#### How to complete this task:
Below is a listing from which only part is wanted; return exactly the lines from the one with "- mmu-miR-17-5p" up to and including the one with "- mmu-miR-219a-5p".

#### Available data:
-----

Organism: Mus musculus
Source: miEAA, GO Annotations indirect mature

microRNAs (145):
- mmu-let-7b-5p
- mmu-miR-10a-5p
- mmu-miR-10b-5p
- mmu-miR-1195
- mmu-miR-1199-5p
- mmu-miR-124-3p
- mmu-miR-124-5p
- mmu-miR-129-1-3p
- mmu-miR-129-2-3p
- mmu-miR-129-5p
- mmu-miR-136-5p
- mmu-miR-138-5p
- mmu-miR-139-5p
- mmu-miR-142a-5p
- mmu-miR-143-5p
- mmu-miR-145a-5p
- mmu-miR-146a-5p
- mmu-miR-149-5p
- mmu-miR-155-3p
- mmu-miR-15a-5p
- mmu-miR-16-5p
- mmu-miR-17-5p
- mmu-miR-181a-5p
- mmu-miR-181b-5p
- mmu-miR-185-5p
- mmu-miR-1927
- mmu-miR-1934-5p
- mmu-miR-194-5p
- mmu-miR-1949
- mmu-miR-1954
- mmu-miR-199a-5p
- mmu-miR-19b-3p
- mmu-miR-1a-3p
- mmu-miR-1b-5p
- mmu-miR-202-3p
- mmu-miR-202-5p
- mmu-miR-204-5p
- mmu-miR-20b-5p
- mmu-miR-210-3p
- mmu-miR-219a-5p
- mmu-miR-21a-5p
- mmu-miR-22-3p
- mmu-miR-22-5p
- mmu-miR-223-3p
- mmu-miR-23b-3p
- mmu-miR-24-3p
- mmu-miR-26a-5p
- mmu-miR-290a-5p
- mmu-miR-292a-5p
- mmu-miR-297a-5p
- mmu-miR-297b-5p
- mmu-miR-297c-5p
- mmu-miR-298-5p
- mmu-miR-301b-3p
- mmu-miR-3057-5p
- mmu-miR-3065-5p
- mmu-miR-3068-5p
- mmu-miR-3069-3p
- mmu-miR-3076-5p
- mmu-miR-3077-3p
- mmu-miR-3082-5p
- mmu-miR-3089-5p
- mmu-miR-3095-3p
- mmu-miR-30a-5p
- mmu-miR-30c-5p
- mmu-miR-30e-5p
- mmu-miR-31-5p
- mmu-miR-3106-5p
- mmu-miR-324-3p
- mmu-miR-326-3p
- mmu-miR-329-3p
- mmu-miR-330-5p
- mmu-miR-339-5p
- mmu-miR-340-5p
- mmu-miR-342-3p
- mmu-miR-343
- mmu-miR-344d-3p
- mmu-miR-344e-3p
- mmu-miR-3473a
- mmu-miR-3473c
- mmu-miR-3474
- mmu-miR-3475-3p
- mmu-miR-34b-5p
- mmu-miR-34c-5p
- mmu-miR-350-3p
- mmu-miR-362-3p
- mmu-miR-362-5p
- mmu-miR-363-5p
- mmu-miR-369-3p
- mmu-miR-370-3p
- mmu-miR-374c-5p
- mmu-miR-375-3p
- mmu-miR-377-3p
- mmu-miR-378a-3p
- mmu-miR-410-3p
- mmu-miR-425-5p
- mmu-miR-466b-3p
- mmu-miR-466c-3p
- mmu-miR-466d-5p
- mmu-miR-466f
- mmu-miR-466f-3p
- mmu-miR-466h-3p
- mmu-miR-466h-5p
- mmu-miR-466i-3p
- mmu-miR-466i-5p
- mmu-miR-466j
- mmu-miR-466k
- mmu-miR-466l-5p
- mmu-miR-466m-3p
- mmu-miR-466m-5p
- mmu-miR-466n-5p
- mmu-miR-466o-3p
- mmu-miR-466p-3p
- mmu-miR-466q
- mmu-miR-467f
- mmu-miR-5098
- mmu-miR-5099
- mmu-miR-5101
- mmu-miR-5114
- mmu-miR-5133
- mmu-miR-5135
- mmu-miR-541-5p
- mmu-miR-543-3p
- mmu-miR-544-5p
- mmu-miR-546
- mmu-miR-568
- mmu-miR-592-5p
- mmu-miR-665-3p
- mmu-miR-669c-3p
- mmu-miR-669f-3p
- mmu-miR-669m-5p
- mmu-miR-703
- mmu-miR-706
- mmu-miR-709
- mmu-miR-712-5p
- mmu-miR-741-3p
- mmu-miR-758-3p
- mmu-miR-759
- mmu-miR-7b-5p
- mmu-miR-804
- mmu-miR-876-5p
- mmu-miR-882
- mmu-miR-883a-3p
- mmu-miR-883b-3p
- mmu-miR-9-5p

microRNA set: protein-containing complex assembly (GO:0065003)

-----

#### Output of the task:
- mmu-miR-17-5p
- mmu-miR-181a-5p
- mmu-miR-181b-5p
- mmu-miR-185-5p
- mmu-miR-1927
- mmu-miR-1934-5p
- mmu-miR-194-5p
- mmu-miR-1949
- mmu-miR-1954
- mmu-miR-199a-5p
- mmu-miR-19b-3p
- mmu-miR-1a-3p
- mmu-miR-1b-5p
- mmu-miR-202-3p
- mmu-miR-202-5p
- mmu-miR-204-5p
- mmu-miR-20b-5p
- mmu-miR-210-3p
- mmu-miR-219a-5p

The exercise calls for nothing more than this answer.